=== Study material ===
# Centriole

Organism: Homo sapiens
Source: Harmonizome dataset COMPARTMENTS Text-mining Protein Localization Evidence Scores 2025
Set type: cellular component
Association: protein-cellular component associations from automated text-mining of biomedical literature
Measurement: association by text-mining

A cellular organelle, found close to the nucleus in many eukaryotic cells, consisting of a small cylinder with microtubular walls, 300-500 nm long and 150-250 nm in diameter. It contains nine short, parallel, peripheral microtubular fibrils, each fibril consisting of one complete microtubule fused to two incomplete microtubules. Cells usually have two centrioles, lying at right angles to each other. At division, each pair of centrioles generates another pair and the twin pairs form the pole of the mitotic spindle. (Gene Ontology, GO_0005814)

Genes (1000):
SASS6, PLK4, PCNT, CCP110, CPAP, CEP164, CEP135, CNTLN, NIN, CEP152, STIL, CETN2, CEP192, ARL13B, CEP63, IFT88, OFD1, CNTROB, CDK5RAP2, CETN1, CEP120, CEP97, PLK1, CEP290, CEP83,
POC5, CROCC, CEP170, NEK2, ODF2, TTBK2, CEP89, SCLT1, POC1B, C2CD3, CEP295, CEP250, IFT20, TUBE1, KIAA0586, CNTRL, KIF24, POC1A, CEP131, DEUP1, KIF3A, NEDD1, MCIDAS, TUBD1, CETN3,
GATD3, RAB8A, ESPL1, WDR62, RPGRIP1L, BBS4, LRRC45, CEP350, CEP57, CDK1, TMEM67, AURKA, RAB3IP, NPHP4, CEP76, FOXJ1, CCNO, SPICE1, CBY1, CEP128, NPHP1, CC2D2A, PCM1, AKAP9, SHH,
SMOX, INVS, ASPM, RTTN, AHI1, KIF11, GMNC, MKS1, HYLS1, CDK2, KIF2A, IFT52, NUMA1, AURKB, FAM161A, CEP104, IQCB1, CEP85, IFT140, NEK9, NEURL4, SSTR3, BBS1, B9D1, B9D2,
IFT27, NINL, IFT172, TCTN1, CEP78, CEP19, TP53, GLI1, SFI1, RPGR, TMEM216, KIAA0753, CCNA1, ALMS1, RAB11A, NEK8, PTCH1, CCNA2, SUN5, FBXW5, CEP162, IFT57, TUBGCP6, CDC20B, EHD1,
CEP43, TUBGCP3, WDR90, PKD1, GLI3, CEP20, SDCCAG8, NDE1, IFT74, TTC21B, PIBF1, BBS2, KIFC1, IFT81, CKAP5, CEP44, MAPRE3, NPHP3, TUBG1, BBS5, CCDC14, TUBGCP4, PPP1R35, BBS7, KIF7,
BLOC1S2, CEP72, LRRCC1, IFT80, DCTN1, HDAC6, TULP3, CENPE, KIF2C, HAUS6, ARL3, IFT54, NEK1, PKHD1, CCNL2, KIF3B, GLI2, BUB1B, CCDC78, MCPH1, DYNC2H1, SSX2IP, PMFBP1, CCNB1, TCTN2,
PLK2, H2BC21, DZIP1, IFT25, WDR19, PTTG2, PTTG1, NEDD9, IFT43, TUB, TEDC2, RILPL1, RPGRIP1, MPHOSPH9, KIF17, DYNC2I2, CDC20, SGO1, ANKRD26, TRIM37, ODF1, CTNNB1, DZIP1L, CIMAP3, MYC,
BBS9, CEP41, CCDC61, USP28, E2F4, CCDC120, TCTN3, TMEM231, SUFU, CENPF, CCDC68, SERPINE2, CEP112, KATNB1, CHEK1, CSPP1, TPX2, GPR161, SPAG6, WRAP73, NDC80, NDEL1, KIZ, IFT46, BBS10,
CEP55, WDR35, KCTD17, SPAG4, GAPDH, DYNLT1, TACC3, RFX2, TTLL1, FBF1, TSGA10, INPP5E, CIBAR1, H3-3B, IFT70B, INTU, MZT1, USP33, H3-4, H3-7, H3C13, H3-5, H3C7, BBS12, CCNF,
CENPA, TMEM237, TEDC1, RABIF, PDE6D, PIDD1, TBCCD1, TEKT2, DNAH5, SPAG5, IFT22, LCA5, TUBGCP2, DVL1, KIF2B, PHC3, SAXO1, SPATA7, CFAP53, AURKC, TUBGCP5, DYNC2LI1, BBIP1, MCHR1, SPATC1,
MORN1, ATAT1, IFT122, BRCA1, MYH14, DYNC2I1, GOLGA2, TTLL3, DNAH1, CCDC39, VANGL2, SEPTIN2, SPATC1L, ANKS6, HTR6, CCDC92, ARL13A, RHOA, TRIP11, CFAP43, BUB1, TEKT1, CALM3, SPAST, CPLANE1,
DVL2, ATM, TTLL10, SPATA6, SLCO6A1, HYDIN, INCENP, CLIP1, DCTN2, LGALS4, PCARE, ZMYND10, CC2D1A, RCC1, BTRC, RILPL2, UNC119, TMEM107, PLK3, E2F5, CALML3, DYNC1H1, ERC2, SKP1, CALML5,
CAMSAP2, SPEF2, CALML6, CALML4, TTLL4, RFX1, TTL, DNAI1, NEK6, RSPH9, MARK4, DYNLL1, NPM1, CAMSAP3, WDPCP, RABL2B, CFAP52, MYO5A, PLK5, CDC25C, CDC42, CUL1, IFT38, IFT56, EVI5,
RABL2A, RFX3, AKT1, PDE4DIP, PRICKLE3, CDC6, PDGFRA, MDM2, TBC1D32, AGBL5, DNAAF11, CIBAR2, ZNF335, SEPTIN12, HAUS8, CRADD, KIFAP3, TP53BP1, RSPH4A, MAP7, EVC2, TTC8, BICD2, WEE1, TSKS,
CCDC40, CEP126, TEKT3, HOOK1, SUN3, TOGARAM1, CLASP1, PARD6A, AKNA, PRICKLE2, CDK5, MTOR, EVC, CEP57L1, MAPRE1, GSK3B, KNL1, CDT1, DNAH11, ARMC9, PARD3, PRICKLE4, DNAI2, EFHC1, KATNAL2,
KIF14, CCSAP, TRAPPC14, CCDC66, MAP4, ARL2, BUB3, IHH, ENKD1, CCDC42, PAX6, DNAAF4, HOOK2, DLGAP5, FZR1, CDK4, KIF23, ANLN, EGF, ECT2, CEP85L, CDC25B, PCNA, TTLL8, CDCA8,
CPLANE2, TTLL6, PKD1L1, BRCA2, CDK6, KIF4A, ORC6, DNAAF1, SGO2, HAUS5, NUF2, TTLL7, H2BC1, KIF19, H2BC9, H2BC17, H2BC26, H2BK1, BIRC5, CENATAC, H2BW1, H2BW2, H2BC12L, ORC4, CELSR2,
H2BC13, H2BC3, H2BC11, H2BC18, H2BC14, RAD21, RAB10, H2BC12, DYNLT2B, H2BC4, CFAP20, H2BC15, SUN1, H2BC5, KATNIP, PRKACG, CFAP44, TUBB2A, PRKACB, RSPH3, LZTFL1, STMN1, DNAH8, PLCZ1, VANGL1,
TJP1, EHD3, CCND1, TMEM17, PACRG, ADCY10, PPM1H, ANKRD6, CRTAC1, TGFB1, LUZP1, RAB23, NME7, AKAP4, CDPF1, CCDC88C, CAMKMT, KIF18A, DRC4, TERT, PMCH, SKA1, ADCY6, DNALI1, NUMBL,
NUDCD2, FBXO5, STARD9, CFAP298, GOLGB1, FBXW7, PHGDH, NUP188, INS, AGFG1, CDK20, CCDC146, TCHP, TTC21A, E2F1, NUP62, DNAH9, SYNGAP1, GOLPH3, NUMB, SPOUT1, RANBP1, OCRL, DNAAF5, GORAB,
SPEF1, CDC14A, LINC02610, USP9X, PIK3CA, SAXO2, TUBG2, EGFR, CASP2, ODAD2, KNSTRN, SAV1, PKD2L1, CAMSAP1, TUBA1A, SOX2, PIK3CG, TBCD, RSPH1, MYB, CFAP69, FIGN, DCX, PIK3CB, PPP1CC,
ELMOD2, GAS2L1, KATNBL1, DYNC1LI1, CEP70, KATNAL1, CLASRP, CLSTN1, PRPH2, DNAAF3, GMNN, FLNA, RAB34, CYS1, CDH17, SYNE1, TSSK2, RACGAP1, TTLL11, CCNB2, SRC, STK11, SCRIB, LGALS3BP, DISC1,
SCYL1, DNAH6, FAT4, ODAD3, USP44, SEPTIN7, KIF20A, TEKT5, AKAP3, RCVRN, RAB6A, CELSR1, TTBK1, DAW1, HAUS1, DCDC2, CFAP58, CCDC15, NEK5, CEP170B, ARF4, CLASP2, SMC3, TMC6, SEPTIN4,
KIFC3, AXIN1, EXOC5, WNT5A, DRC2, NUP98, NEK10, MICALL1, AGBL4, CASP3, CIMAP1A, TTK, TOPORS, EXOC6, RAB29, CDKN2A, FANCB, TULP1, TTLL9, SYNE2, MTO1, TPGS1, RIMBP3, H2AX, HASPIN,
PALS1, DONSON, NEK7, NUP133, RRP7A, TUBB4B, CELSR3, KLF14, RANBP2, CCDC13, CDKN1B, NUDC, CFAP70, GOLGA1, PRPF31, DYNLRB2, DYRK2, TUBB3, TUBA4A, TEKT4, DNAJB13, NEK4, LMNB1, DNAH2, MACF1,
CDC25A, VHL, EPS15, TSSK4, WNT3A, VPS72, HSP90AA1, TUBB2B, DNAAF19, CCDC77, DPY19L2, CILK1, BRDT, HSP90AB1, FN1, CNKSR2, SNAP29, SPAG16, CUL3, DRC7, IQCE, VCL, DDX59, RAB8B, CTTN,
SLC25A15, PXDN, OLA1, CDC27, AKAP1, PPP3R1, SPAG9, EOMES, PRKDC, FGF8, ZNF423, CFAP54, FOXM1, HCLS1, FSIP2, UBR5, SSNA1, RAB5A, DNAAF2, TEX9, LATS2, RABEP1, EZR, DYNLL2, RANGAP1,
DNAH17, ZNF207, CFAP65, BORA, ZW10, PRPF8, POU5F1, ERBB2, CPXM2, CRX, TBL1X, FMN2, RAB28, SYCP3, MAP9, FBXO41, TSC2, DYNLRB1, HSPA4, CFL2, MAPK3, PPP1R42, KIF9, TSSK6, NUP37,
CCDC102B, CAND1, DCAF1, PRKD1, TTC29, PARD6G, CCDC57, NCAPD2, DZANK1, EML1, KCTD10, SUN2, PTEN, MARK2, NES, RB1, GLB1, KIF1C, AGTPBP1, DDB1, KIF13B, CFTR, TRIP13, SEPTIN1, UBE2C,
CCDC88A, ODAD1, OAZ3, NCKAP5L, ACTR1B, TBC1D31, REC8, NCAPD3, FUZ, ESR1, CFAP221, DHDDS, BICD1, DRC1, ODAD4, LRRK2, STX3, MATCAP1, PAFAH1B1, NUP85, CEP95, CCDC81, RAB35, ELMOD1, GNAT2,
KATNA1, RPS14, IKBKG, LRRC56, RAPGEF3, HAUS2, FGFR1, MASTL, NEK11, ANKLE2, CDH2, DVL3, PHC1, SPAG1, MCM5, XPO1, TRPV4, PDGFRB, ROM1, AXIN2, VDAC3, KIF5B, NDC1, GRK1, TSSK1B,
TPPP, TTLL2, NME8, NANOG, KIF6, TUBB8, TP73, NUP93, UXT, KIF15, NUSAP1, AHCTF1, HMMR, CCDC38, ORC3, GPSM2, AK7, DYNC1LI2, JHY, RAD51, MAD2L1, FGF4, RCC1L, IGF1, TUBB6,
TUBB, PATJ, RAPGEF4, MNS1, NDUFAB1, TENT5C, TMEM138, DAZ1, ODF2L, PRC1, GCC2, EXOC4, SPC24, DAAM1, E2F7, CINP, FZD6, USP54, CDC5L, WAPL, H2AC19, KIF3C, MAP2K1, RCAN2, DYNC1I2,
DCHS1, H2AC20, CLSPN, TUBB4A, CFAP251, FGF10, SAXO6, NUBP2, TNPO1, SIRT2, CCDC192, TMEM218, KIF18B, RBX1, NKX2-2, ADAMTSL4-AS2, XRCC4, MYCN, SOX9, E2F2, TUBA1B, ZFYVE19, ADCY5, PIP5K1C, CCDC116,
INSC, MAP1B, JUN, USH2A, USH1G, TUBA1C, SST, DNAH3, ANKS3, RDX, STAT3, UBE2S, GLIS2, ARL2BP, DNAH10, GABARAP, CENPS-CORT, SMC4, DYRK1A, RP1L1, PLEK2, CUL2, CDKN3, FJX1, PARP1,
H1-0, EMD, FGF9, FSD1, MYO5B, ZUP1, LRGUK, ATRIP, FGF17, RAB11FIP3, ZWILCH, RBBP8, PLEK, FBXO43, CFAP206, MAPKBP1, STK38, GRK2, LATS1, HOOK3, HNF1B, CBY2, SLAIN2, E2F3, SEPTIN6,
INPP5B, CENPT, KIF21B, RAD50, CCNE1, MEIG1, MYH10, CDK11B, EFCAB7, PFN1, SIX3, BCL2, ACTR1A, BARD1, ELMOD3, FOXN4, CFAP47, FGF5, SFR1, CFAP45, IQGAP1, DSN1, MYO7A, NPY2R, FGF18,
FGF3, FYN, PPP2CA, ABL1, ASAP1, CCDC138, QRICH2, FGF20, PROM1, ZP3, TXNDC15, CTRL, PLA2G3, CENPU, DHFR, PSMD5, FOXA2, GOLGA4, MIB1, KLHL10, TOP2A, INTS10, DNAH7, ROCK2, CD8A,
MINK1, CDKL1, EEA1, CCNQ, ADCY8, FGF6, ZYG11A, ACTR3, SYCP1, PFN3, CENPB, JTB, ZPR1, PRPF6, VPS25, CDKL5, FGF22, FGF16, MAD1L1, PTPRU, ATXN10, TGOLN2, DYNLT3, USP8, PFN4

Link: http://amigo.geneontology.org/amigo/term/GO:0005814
===
## [Try it]
The expected output is the run of lines from the one holding "DYNLT3, USP8, PFN4" to the last line of the entries above, each reproduced character for character.

## [Task answer]
MINK1, CDKL1, EEA1, CCNQ, ADCY8, FGF6, ZYG11A, ACTR3, SYCP1, PFN3, CENPB, JTB, ZPR1, PRPF6, VPS25, CDKL5, FGF22, FGF16, MAD1L1, PTPRU, ATXN10, TGOLN2, DYNLT3, USP8, PFN4

Link: http://amigo.geneontology.org/amigo/term/GO:0005814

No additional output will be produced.